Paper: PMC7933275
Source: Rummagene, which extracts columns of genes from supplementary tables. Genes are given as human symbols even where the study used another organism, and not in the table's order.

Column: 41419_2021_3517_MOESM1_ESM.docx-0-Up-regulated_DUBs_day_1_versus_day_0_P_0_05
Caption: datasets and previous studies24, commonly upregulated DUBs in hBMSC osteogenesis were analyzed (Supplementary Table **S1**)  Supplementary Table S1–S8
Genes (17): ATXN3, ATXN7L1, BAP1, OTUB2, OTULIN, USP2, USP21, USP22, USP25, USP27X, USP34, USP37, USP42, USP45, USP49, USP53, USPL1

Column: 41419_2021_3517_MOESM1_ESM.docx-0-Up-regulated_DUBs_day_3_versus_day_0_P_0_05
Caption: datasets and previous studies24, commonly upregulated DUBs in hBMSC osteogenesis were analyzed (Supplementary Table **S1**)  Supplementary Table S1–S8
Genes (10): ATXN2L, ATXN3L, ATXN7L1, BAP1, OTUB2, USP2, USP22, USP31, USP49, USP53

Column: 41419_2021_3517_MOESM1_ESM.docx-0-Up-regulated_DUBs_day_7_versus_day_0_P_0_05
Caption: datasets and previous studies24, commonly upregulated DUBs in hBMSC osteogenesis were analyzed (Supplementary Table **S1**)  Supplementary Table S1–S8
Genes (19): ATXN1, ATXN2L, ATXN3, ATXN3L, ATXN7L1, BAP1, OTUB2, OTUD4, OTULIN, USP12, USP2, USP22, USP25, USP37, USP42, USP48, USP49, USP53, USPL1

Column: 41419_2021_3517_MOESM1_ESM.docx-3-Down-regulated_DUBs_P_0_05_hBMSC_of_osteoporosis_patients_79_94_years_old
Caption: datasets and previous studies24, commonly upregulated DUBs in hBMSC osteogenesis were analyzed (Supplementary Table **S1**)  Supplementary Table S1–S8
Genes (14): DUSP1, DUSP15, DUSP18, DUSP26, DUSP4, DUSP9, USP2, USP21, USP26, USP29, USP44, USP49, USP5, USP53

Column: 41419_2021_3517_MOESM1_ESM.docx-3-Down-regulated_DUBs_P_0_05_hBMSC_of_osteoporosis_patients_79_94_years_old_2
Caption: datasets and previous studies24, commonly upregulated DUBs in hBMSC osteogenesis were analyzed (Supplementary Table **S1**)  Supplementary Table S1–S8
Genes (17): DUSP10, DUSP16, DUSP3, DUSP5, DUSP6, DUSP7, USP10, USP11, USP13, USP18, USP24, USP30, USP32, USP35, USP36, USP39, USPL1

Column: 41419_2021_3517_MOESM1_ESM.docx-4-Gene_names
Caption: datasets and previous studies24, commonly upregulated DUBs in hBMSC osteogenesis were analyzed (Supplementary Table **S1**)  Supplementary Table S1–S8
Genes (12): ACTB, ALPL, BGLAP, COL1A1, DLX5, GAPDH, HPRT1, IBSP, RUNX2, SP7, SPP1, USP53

-----

● Task directions:
Your task is to set down again, exactly, every line from the beginning of the listing through the line with "Source: Rummagene, which".

● Your response:
Paper: PMC7933275
Source: Rummagene, which extracts columns of genes from supplementary tables. Genes are given as human symbols even where the study used another organism, and not in the table's order.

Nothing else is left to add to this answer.